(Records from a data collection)
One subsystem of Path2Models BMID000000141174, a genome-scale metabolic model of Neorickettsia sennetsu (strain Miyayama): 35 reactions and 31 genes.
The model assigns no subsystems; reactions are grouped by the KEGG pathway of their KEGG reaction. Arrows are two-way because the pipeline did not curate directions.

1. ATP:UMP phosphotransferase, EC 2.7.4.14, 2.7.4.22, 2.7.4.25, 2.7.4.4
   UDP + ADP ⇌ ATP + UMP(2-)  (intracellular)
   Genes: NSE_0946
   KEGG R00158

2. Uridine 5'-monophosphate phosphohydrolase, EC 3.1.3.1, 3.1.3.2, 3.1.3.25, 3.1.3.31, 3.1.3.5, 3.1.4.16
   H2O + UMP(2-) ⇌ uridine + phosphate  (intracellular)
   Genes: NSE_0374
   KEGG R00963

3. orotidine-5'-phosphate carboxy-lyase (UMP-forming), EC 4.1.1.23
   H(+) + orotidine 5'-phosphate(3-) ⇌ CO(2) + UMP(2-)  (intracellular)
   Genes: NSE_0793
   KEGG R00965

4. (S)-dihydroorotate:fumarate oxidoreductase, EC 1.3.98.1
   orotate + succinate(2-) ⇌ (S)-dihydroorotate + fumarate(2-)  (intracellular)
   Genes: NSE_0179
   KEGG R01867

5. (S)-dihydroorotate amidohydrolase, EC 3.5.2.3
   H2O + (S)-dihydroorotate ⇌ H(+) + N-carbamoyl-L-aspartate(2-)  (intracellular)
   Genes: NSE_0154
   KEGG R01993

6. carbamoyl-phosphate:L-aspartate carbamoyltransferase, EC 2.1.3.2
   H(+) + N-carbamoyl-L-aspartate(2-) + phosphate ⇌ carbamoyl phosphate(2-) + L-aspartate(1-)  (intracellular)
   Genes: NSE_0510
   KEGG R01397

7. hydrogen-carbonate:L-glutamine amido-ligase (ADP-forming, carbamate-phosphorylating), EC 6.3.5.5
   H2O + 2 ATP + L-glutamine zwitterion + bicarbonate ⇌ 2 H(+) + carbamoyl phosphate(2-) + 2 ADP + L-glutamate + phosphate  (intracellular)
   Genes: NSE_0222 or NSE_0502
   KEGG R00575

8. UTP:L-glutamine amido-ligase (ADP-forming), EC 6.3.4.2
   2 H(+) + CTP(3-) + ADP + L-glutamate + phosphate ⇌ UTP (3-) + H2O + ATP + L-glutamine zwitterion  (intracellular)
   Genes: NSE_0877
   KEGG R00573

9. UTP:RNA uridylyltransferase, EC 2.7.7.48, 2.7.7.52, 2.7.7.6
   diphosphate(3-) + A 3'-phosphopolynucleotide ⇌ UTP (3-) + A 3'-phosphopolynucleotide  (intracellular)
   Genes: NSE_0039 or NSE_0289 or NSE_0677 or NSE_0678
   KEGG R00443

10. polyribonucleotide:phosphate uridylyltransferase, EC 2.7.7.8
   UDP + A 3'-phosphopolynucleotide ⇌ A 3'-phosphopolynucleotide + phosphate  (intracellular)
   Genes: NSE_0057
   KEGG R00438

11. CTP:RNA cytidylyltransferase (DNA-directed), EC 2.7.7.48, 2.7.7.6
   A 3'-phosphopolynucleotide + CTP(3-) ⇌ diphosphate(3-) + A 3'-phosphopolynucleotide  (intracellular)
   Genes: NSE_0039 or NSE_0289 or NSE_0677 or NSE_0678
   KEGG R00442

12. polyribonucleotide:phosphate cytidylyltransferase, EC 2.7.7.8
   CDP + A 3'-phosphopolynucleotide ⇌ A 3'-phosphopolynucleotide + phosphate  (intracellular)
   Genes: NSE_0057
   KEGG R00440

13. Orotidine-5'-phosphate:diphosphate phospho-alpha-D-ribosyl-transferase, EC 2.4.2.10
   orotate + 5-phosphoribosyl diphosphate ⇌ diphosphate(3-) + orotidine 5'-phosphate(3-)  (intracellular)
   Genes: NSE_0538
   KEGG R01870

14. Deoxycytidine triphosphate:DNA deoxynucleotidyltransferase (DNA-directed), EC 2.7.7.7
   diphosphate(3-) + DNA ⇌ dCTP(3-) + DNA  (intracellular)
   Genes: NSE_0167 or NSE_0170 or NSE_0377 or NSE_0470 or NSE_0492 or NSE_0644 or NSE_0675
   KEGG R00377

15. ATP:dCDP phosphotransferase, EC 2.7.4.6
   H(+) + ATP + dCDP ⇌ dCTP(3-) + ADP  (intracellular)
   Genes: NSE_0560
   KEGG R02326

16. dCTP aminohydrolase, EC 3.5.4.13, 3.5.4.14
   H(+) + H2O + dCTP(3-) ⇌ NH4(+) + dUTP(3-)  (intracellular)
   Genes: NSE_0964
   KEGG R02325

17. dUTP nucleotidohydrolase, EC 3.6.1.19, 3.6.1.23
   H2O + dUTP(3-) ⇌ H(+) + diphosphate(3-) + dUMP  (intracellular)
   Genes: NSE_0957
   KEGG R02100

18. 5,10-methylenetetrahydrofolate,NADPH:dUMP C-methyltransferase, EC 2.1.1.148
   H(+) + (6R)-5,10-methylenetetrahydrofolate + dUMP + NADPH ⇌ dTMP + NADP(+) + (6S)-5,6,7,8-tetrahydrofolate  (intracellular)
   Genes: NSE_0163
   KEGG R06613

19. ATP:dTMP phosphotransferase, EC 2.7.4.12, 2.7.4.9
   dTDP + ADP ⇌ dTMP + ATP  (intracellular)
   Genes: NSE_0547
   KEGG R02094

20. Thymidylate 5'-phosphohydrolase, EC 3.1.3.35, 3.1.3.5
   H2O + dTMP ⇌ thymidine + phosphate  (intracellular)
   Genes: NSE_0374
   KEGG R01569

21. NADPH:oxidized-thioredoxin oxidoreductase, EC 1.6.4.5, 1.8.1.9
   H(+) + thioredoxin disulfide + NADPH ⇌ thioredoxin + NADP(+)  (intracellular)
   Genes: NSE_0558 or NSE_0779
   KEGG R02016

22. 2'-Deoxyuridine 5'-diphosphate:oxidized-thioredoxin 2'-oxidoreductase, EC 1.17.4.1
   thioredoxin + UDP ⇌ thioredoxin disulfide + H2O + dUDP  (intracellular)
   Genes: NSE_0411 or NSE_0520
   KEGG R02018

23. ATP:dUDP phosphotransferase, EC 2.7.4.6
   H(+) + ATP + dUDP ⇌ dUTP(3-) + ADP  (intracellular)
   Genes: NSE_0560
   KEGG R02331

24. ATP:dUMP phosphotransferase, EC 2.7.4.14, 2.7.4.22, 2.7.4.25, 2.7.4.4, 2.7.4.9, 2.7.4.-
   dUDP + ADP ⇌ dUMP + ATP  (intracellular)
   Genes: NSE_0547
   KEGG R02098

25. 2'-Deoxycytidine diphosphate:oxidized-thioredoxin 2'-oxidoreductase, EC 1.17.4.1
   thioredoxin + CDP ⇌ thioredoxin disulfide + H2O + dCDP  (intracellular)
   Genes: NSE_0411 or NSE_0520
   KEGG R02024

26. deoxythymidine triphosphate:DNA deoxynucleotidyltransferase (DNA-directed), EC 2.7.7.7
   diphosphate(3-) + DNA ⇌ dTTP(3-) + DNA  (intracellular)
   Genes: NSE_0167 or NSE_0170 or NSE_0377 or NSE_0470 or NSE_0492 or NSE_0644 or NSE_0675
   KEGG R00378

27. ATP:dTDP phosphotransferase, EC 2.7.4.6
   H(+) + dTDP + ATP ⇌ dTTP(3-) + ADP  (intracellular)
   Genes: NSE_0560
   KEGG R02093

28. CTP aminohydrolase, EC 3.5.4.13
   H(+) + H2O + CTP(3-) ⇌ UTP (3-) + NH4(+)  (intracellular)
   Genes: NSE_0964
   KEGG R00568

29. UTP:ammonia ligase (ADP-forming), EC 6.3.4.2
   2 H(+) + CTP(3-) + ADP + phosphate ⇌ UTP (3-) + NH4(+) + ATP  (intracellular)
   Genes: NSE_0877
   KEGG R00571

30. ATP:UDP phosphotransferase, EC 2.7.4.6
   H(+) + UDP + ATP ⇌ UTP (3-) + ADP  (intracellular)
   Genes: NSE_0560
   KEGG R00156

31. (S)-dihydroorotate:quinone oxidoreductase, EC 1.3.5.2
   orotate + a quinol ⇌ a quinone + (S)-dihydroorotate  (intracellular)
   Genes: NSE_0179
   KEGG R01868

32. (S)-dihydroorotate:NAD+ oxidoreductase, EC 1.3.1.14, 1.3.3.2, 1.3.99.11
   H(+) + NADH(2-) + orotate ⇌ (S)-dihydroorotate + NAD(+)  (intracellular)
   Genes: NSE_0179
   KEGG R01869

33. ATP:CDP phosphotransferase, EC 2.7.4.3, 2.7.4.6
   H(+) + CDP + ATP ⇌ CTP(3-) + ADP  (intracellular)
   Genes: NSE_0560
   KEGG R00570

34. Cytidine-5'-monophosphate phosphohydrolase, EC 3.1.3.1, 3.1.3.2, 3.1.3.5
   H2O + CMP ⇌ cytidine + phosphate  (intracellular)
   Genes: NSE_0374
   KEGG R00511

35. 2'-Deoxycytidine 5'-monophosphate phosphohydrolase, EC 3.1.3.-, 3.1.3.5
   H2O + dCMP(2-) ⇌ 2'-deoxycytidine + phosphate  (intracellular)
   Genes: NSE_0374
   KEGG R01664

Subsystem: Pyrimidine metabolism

--

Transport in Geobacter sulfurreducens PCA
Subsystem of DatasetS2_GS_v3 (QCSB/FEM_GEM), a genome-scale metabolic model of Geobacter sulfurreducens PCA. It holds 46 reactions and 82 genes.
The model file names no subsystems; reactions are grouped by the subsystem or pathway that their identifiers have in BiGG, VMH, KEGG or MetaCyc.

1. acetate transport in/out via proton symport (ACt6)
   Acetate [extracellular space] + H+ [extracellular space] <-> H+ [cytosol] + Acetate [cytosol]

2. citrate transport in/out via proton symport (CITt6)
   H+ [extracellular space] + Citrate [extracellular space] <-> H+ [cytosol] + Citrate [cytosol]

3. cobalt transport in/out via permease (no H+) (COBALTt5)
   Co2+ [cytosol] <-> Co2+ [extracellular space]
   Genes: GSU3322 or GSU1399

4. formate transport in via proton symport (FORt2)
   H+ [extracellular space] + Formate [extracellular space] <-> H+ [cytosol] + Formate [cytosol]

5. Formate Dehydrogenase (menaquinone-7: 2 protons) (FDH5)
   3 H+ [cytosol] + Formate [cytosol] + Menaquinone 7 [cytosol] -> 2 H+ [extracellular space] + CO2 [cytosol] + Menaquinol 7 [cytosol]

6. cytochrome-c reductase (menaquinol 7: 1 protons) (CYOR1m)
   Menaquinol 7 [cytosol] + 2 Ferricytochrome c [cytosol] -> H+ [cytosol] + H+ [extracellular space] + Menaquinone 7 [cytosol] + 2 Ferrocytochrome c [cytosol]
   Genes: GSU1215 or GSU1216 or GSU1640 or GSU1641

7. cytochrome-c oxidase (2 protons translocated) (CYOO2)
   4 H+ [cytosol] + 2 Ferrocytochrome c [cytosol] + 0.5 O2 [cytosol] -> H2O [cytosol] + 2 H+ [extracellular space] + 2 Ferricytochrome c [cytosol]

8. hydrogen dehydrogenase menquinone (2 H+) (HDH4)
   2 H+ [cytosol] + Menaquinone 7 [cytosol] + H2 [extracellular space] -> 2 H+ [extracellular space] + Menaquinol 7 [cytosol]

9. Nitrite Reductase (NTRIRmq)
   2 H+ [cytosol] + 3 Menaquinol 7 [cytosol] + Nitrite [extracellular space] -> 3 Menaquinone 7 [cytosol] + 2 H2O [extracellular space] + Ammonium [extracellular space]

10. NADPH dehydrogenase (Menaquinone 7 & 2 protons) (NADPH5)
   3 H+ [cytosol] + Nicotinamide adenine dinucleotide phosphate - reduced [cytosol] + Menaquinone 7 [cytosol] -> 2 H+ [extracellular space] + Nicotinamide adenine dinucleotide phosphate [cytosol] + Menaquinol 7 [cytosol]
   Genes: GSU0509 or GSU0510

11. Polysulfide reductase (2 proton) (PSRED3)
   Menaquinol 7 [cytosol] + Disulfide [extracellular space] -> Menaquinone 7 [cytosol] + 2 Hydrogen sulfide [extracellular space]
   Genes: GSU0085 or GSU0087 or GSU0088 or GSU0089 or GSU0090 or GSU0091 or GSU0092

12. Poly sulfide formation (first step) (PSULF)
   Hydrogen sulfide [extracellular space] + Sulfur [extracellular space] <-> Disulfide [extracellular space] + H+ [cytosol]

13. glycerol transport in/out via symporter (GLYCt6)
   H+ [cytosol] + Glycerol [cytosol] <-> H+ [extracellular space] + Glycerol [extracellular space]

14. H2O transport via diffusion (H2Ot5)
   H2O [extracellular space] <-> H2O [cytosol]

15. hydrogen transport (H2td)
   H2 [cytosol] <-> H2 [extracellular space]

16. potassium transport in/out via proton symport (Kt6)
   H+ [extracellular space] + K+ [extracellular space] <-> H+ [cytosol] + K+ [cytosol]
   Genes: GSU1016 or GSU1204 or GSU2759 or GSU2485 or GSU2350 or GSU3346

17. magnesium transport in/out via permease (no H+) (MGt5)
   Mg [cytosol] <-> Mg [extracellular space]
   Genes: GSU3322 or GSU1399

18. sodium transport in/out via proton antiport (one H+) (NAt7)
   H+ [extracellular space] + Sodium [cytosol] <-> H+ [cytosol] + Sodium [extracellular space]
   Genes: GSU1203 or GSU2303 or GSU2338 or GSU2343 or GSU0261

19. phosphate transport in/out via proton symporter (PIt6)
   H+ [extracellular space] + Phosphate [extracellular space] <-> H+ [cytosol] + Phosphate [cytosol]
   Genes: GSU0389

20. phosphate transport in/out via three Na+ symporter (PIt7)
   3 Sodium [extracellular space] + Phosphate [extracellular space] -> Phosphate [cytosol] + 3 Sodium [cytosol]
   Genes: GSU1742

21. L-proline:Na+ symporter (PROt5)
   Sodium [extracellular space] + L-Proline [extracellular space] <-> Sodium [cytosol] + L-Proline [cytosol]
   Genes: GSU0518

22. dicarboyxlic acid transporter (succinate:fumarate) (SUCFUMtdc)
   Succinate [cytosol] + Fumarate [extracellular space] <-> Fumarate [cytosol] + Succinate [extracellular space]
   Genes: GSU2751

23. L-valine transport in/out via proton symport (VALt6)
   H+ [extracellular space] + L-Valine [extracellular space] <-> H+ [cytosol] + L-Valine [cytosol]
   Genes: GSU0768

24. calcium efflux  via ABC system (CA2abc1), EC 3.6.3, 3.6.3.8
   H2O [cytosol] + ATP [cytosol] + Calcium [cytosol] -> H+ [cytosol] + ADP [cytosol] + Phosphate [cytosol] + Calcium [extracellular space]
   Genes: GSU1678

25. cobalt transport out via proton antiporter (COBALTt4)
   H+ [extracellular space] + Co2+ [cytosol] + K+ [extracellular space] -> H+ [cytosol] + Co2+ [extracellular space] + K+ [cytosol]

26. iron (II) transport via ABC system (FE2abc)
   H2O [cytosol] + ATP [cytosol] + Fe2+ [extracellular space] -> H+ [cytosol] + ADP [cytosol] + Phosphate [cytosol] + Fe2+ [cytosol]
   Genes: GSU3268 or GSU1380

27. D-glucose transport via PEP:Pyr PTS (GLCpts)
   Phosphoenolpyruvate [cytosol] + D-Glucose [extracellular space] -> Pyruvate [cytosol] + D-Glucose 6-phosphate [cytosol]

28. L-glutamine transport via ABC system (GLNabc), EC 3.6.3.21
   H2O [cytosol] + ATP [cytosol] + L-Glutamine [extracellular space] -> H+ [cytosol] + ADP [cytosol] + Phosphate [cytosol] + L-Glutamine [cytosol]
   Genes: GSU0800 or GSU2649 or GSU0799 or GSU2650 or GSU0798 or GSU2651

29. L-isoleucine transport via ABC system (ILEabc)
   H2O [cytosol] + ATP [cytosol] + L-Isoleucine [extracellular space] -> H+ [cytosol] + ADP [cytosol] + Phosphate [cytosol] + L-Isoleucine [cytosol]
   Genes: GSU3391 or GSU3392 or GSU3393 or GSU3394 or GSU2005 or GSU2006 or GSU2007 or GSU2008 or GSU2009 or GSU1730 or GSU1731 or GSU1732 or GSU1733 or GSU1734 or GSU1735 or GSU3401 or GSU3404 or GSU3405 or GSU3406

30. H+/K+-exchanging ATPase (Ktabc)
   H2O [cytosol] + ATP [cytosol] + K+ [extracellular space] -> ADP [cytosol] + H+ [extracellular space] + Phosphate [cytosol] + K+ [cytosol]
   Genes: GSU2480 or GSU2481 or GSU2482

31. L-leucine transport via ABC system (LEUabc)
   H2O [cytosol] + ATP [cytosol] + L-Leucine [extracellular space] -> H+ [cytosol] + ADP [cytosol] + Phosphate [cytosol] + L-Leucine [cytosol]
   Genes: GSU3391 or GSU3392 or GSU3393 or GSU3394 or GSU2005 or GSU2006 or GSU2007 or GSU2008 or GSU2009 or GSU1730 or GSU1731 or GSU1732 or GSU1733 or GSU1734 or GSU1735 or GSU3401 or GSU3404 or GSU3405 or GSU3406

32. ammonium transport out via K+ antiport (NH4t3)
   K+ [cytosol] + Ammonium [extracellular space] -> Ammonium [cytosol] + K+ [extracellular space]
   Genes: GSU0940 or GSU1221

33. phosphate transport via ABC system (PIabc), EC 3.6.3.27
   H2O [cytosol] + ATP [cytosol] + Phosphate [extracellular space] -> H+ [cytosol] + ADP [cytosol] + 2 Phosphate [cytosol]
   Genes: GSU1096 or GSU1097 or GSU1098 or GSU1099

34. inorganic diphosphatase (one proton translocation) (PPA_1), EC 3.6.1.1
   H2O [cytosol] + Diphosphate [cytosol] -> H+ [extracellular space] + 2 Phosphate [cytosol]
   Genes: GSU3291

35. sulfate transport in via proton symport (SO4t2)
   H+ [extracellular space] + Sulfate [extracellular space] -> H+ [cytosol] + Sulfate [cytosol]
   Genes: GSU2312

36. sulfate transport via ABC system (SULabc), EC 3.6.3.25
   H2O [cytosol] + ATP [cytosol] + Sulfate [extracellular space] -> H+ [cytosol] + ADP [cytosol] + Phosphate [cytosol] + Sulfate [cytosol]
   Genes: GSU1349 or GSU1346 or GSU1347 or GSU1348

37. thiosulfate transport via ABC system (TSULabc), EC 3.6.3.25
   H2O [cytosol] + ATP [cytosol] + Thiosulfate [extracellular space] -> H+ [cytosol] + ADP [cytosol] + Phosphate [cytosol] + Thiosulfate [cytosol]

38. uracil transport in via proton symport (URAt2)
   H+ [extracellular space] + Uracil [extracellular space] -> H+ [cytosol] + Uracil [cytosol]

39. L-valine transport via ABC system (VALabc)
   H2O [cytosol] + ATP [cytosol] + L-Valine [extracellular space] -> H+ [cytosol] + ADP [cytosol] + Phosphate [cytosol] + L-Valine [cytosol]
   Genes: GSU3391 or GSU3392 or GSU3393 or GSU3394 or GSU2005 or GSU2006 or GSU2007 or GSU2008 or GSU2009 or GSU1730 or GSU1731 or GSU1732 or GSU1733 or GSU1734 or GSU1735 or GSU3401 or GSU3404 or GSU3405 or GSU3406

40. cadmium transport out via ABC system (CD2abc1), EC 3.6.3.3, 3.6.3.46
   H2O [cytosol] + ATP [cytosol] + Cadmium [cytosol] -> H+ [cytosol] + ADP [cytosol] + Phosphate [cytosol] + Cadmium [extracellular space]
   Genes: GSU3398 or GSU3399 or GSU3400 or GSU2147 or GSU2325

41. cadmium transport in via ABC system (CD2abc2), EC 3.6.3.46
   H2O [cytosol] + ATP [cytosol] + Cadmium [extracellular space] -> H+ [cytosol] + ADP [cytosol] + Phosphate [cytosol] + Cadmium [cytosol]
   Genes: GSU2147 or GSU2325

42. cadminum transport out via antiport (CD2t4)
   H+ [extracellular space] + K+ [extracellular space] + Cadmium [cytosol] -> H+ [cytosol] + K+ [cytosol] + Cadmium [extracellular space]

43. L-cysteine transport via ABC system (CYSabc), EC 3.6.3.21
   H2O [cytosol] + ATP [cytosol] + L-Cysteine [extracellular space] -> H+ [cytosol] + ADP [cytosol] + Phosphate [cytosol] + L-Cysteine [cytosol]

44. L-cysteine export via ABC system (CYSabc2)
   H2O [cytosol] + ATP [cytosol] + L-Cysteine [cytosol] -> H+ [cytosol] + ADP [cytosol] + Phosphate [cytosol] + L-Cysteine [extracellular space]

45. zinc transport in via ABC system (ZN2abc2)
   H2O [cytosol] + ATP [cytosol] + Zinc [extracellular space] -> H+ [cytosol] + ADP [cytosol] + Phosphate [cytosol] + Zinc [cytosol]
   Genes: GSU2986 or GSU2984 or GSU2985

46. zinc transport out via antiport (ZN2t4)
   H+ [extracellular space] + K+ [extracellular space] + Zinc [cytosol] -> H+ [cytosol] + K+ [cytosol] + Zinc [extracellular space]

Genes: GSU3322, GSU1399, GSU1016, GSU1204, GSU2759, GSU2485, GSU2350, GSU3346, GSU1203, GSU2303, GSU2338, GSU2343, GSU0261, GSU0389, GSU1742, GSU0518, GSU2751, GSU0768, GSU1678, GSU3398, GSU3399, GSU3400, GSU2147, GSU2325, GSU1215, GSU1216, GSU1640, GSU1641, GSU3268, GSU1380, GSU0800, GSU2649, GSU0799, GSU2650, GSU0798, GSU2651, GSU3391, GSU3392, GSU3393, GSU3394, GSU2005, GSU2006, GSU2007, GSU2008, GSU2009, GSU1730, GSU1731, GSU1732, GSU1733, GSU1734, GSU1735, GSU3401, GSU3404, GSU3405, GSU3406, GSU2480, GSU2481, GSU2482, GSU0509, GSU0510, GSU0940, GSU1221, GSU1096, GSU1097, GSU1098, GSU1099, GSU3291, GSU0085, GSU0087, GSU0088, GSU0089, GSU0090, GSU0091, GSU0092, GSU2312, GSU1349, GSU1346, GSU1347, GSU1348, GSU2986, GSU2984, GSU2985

WHAT TO DO: Please, from the entries above, set down exactly the lines from the one containing "One subsystem of" through the one containing "KEGG R00158", and only those.

REPLY:
One subsystem of Path2Models BMID000000141174, a genome-scale metabolic model of Neorickettsia sennetsu (strain Miyayama): 35 reactions and 31 genes.
The model assigns no subsystems; reactions are grouped by the KEGG pathway of their KEGG reaction. Arrows are two-way because the pipeline did not curate directions.

1. ATP:UMP phosphotransferase, EC 2.7.4.14, 2.7.4.22, 2.7.4.25, 2.7.4.4
   UDP + ADP ⇌ ATP + UMP(2-)  (intracellular)
   Genes: NSE_0946
   KEGG R00158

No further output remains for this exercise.